-- Exercise data follows --
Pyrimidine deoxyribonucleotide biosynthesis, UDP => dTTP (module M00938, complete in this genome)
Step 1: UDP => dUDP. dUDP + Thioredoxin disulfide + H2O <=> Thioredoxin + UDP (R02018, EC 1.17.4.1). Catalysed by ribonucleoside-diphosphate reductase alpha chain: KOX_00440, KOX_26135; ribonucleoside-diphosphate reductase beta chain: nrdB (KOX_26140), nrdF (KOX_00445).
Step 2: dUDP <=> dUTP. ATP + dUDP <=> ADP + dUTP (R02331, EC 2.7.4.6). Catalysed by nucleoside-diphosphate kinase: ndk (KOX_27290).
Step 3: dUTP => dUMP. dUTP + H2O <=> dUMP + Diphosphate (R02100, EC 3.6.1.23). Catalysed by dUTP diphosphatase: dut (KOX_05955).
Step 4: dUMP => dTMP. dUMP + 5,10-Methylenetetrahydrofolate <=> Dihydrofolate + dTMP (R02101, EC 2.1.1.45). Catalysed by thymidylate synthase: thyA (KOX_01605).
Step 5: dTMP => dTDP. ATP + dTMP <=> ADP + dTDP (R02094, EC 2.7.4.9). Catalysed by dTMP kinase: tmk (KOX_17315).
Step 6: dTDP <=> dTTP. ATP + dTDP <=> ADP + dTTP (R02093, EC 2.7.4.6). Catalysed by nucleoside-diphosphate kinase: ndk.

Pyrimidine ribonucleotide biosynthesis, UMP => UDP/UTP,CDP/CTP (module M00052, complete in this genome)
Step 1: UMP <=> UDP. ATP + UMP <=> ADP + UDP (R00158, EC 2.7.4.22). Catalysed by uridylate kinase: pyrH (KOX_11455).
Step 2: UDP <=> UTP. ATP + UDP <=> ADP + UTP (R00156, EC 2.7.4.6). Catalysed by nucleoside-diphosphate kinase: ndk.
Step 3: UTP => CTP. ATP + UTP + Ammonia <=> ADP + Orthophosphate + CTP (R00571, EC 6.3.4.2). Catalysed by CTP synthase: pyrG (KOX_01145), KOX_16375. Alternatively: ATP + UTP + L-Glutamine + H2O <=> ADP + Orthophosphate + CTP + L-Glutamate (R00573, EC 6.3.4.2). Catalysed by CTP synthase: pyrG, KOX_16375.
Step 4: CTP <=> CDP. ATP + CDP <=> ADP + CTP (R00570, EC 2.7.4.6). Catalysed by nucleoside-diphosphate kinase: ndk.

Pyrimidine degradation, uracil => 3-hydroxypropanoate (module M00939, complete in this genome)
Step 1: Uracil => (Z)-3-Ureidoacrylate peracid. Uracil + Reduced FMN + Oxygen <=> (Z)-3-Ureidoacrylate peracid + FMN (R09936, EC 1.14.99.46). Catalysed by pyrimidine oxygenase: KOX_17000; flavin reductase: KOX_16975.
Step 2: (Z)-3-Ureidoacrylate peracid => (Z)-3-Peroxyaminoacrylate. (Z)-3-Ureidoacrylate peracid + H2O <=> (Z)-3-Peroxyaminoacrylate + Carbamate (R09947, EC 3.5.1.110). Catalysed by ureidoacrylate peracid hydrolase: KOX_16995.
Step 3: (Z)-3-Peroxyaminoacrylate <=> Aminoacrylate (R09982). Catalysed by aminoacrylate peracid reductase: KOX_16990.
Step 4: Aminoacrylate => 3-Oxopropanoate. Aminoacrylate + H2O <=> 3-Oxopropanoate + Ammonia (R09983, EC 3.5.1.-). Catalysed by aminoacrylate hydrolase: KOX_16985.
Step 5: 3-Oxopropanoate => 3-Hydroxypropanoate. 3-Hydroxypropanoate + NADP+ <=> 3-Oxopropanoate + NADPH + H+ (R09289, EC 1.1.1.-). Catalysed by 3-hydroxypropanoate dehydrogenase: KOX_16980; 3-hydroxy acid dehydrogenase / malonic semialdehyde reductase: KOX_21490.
-- Exercise data concluded --
-- Exercise data follows --
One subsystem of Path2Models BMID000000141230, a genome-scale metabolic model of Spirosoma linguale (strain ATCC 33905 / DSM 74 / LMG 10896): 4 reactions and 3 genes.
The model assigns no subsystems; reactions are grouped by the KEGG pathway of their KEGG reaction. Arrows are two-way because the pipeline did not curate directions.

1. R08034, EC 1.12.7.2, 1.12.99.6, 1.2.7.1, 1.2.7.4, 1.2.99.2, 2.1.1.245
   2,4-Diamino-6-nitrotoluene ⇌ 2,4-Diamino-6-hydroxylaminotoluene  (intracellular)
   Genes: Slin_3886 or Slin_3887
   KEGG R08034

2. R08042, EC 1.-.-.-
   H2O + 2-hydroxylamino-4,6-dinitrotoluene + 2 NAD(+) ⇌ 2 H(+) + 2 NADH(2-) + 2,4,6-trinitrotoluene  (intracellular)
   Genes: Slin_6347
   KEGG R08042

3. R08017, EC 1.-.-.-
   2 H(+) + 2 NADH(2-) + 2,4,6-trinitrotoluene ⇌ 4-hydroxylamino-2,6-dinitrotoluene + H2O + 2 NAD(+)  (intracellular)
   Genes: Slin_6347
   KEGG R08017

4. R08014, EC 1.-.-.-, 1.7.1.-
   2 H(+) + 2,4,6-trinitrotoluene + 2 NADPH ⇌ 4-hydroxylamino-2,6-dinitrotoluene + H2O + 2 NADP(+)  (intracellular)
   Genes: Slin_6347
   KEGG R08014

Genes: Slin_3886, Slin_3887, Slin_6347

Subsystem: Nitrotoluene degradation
-- Exercise data concluded --
**Work request:** Give back, unchanged, the run of lines in the listing above that begins at the line containing "Pyrimidine deoxyribonucleotide biosynthesis, UDP" and ends at the line containing "Step 3: dUTP", both included.

**Written response:**
Pyrimidine deoxyribonucleotide biosynthesis, UDP => dTTP (module M00938, complete in this genome)
Step 1: UDP => dUDP. dUDP + Thioredoxin disulfide + H2O <=> Thioredoxin + UDP (R02018, EC 1.17.4.1). Catalysed by ribonucleoside-diphosphate reductase alpha chain: KOX_00440, KOX_26135; ribonucleoside-diphosphate reductase beta chain: nrdB (KOX_26140), nrdF (KOX_00445).
Step 2: dUDP <=> dUTP. ATP + dUDP <=> ADP + dUTP (R02331, EC 2.7.4.6). Catalysed by nucleoside-diphosphate kinase: ndk (KOX_27290).
Step 3: dUTP => dUMP. dUTP + H2O <=> dUMP + Diphosphate (R02100, EC 3.6.1.23). Catalysed by dUTP diphosphatase: dut (KOX_05955).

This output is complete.